**Provided records:**

PGPP141: phosphatidylglycerol phosphate phosphatase (n-C14:1) | H2O + Phosphatidylglycerophosphate (ditetradec-7-enoyl, n-C14:1) => Phosphatidylglycerol (ditetradec-7-enoyl, n-C14:1) + phosphate | cytosol | - | 537012.5.peg.4486 | -
PSSA141: Phosphatidylserine syntase (n-C14:1) | CDP-1,2-ditetradec-7-enoylglycerol + L-serine => CMP + H+ + phosphatidylserine (ditetradec-7-enoyl, n-C14:1) | cytosol | - | 537012.5.peg.2583 | -
PSD141: Phosphatidylserine decarboxylase (n-C14:1) | H+ + phosphatidylserine (ditetradec-7-enoyl, n-C14:1) => CO2 + phosphatidylethanolamine (ditetradec-7-enoyl, n-C14:1) | cytosol | - | 537012.5.peg.2584 | -
AGPAT160: 1-hexadecanoyl-sn-glycerol 3-phosphate O-acyltransferase (n-C16:0) | 1-hexadecanoyl-sn-glycerol 3-phosphate + Palmitoyl-ACP (n-C16:0ACP) => acyl carrier protein + 1,2-dihexadecanoyl-sn-glycerol 3-phosphate | cytosol | 2.3.1.51 | 537012.5.peg.4454 | -
AGPAT161: 1-hexadec-7-enoyl-sn-glycerol 3-phosphate O-acyltransferase (n-C16:1) | 1-hexadec-9-enoyl-sn-glycerol 3-phosphate + cis-hexadec-9-enoyl-[acyl-carrier protein] (n-C16:1) => acyl carrier protein + 1,2-dihexadec-9-enoyl-sn-glycerol 3-phosphate | cytosol | 2.3.1.51 | 537012.5.peg.4454 | -
DASYN161: CDP-diacylglycerol synthetase (n-C16:1) | CTP + H+ + 1,2-dihexadec-9-enoyl-sn-glycerol 3-phosphate => CDP-1,2-dihexadec-9-enoylglycerol + Diphosphate | cytosol | 2.7.7.41 | 537012.5.peg.2666 | -
PGSA161: Phosphatidylglycerol synthase (n-C16:1) | CDP-1,2-dihexadec-9-enoylglycerol + Glycerol 3-phosphate => CMP + H+ + Phosphatidylglycerophosphate (dihexadec-9-enoyl, n-C16:1) | cytosol | 2.7.8.5 | 537012.5.peg.4484 | -
PGPP161: phosphatidylglycerol phosphate phosphatase (n-C16:1) | H2O + Phosphatidylglycerophosphate (dihexadec-9-enoyl, n-C16:1) => Phosphatidylglycerol (dihexadec-9-enoyl, n-C16:1) + phosphate | cytosol | 3.1.3.27 | 537012.5.peg.4486 | -
PSSA161: Phosphatidylserine syntase (n-C16:1) | CDP-1,2-dihexadec-9-enoylglycerol + L-serine => CMP + H+ + phosphatidylserine (dihexadec-9-enoyl, n-C16:1) | cytosol | 2.7.8.8 | 537012.5.peg.2583 | -
PSD161: Phosphatidylserine decarboxylase (n-C16:1) | H+ + phosphatidylserine (dihexadec-9-enoyl, n-C16:1) => CO2 + phosphatidylethanolamine (dihexadec-9enoyl, n-C16:1) | cytosol | 4.1.1.65 | 537012.5.peg.2584 | -
AGPAT180: 1-octadecanoyl-sn-glycerol 3-phosphate O-acyltransferase (n-C18:0) | 1-octadecanoyl-sn-glycerol 3-phosphate + Octadecanoyl-ACP (n-C18:0ACP) => acyl carrier protein + 1,2-dioctadecanoyl-sn-glycerol 3-phosphate | cytosol | 2.3.1.51 | 537012.5.peg.4454 | -
AGPAT181: 1-octadec-7-enoyl-sn-glycerol 3-phosphate O-acyltransferase (n-C18:1) | 1-octadec-11-enoyl-sn-glycerol 3-phosphate + cis-octadec-11-enoyl-[acyl-carrier protein] (n-C18:1) => acyl carrier protein + 1,2-dioctadec-11-enoyl-sn-glycerol 3-phosphate | cytosol | 2.3.1.51 | 537012.5.peg.4454 | -
DASYN181: CDP-diacylglycerol synthetase (n-C18:1) | CTP + H+ + 1,2-dioctadec-11-enoyl-sn-glycerol 3-phosphate => CDP-1,2-dioctadec-11-enoylglycerol + Diphosphate | cytosol | 2.7.7.41 | 537012.5.peg.2666 | -
PGSA181: Phosphatidylglycerol synthase (n-C18:1) | CDP-1,2-dioctadec-11-enoylglycerol + Glycerol 3-phosphate => CMP + H+ + Phosphatidylglycerophosphate (dioctadec-11-enoyl, n-C18:1) | cytosol | 2.7.8.5 | 537012.5.peg.4484 | -
PGPP181: phosphatidylglycerol phosphate phosphatase (n-C18:1) | H2O + Phosphatidylglycerophosphate (dioctadec-11-enoyl, n-C18:1) => Phosphatidylglycerol (dioctadec-11-enoyl, n-C18:1) + phosphate | cytosol | 3.1.3.27 | 537012.5.peg.4486 | -
PSSA181: Phosphatidylserine syntase (n-C18:1) | CDP-1,2-dioctadec-11-enoylglycerol + L-serine => CMP + H+ + phosphatidylserine (dioctadec-11-enoyl, n-C18:1) | cytosol | 2.7.8.8 | 537012.5.peg.2583 | -
PSD181: Phosphatidylserine decarboxylase (n-C18:1) | H+ + phosphatidylserine (dioctadec-11-enoyl, n-C18:1) => CO2 + phosphatidylethanolamine (dioctadec-11-enoyl, n-C18:1) | cytosol | 4.1.1.65 | 537012.5.peg.2584 | -
DAGK120: diacylglycerol kinase (n-C12:0) | 1,2-Diacyl-sn-glycerol (didodecanoyl, n-C12:0) + ATP => ADP + H+ + 1,2-didodecanoyl-sn-glycerol 3-phosphate | cytosol | - | 537012.5.peg.4116 | -
DAGK140: diacylglycerol kinase (n-C14:0) | 1,2-Diacyl-sn-glycerol (ditetradecanoyl, n-C14:0) + ATP => ADP + H+ + 1,2-ditetradecanoyl-sn-glycerol 3-phosphate | cytosol | - | 537012.5.peg.4116 | -
DAGK141: diacylglycerol kinase (n-C14:1) | 1,2-Diacyl-sn-glycerol (ditetradec-7-enoyl, n-C14:1) + ATP => ADP + H+ + 1,2-ditetradec-7-enoyl-sn-glycerol 3-phosphate | cytosol | - | 537012.5.peg.4116 | -
DAGK160: diacylglycerol kinase (n-C16:0) | 1,2-Diacyl-sn-glycerol (dihexadecanoyl, n-C16:0) + ATP => ADP + H+ + 1,2-dihexadecanoyl-sn-glycerol 3-phosphate | cytosol | 2.7.1.107 | 537012.5.peg.4116 | -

**The task:** Output the lines above between the one holding "PSSA181: Phosphatidylserine syntase" and the one holding "PSD181: Phosphatidylserine decarboxylase", inclusive, with nothing before or after them.

**Task solution:**
PSSA181: Phosphatidylserine syntase (n-C18:1) | CDP-1,2-dioctadec-11-enoylglycerol + L-serine => CMP + H+ + phosphatidylserine (dioctadec-11-enoyl, n-C18:1) | cytosol | 2.7.8.8 | 537012.5.peg.2583 | -
PSD181: Phosphatidylserine decarboxylase (n-C18:1) | H+ + phosphatidylserine (dioctadec-11-enoyl, n-C18:1) => CO2 + phosphatidylethanolamine (dioctadec-11-enoyl, n-C18:1) | cytosol | 4.1.1.65 | 537012.5.peg.2584 | -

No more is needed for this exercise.